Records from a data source
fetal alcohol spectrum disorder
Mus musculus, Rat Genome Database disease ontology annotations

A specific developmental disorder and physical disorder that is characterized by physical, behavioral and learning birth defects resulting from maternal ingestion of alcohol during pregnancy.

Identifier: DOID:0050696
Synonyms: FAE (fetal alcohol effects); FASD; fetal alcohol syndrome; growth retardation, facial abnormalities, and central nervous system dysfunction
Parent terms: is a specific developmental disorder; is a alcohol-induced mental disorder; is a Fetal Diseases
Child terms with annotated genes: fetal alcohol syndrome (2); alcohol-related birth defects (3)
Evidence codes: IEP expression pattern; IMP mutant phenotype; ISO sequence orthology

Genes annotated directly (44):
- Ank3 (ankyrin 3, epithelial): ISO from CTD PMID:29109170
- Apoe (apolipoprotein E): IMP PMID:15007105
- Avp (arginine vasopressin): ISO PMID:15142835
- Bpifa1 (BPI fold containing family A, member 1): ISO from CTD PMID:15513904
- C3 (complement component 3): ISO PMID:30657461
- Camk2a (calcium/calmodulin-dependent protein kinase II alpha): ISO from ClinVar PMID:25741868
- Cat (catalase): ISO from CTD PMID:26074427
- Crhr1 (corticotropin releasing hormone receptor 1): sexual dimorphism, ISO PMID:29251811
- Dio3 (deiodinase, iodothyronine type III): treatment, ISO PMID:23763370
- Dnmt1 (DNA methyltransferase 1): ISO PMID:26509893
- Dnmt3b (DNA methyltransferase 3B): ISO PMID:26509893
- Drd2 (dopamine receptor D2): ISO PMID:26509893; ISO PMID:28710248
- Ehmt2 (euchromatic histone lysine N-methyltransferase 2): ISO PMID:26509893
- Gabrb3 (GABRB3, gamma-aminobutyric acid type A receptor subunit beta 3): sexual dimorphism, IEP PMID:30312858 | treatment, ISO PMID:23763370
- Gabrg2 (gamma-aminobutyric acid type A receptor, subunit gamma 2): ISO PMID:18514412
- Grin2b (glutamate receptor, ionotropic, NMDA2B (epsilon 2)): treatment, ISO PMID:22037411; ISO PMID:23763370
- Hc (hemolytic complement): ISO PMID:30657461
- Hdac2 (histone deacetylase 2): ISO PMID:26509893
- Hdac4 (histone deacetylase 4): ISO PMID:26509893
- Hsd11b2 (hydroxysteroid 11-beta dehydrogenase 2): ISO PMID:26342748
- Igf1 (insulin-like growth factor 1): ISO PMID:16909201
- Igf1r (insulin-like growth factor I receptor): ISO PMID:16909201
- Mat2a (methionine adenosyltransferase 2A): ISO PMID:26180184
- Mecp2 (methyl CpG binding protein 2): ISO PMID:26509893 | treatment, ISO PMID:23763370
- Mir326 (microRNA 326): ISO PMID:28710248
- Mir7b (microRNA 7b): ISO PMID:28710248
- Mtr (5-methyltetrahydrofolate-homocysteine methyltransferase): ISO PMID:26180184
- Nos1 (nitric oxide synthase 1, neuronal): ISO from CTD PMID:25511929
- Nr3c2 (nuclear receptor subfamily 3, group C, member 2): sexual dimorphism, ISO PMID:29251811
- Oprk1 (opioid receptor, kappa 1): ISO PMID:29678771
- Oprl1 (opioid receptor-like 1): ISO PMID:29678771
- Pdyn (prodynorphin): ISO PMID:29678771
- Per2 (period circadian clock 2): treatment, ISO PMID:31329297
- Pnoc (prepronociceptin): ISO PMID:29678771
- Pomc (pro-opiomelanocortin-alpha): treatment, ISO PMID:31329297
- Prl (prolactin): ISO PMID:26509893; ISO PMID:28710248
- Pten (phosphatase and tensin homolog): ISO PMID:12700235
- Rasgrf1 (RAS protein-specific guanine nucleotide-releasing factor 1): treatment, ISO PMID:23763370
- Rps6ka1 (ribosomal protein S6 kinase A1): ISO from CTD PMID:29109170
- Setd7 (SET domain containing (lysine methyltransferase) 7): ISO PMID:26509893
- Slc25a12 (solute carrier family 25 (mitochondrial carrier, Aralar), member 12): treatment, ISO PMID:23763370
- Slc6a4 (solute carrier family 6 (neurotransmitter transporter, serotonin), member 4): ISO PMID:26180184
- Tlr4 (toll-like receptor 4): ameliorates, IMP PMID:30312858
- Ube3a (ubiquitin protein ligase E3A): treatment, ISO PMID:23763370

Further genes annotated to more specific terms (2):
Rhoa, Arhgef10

Exercise objective
Please quote exactly the lines from the one containing "- Slc6a4 (solute" through the last line of the records above, both included, and nothing else.

Result of the task
- Slc6a4 (solute carrier family 6 (neurotransmitter transporter, serotonin), member 4): ISO PMID:26180184
- Tlr4 (toll-like receptor 4): ameliorates, IMP PMID:30312858
- Ube3a (ubiquitin protein ligase E3A): treatment, ISO PMID:23763370

Further genes annotated to more specific terms (2):
Rhoa, Arhgef10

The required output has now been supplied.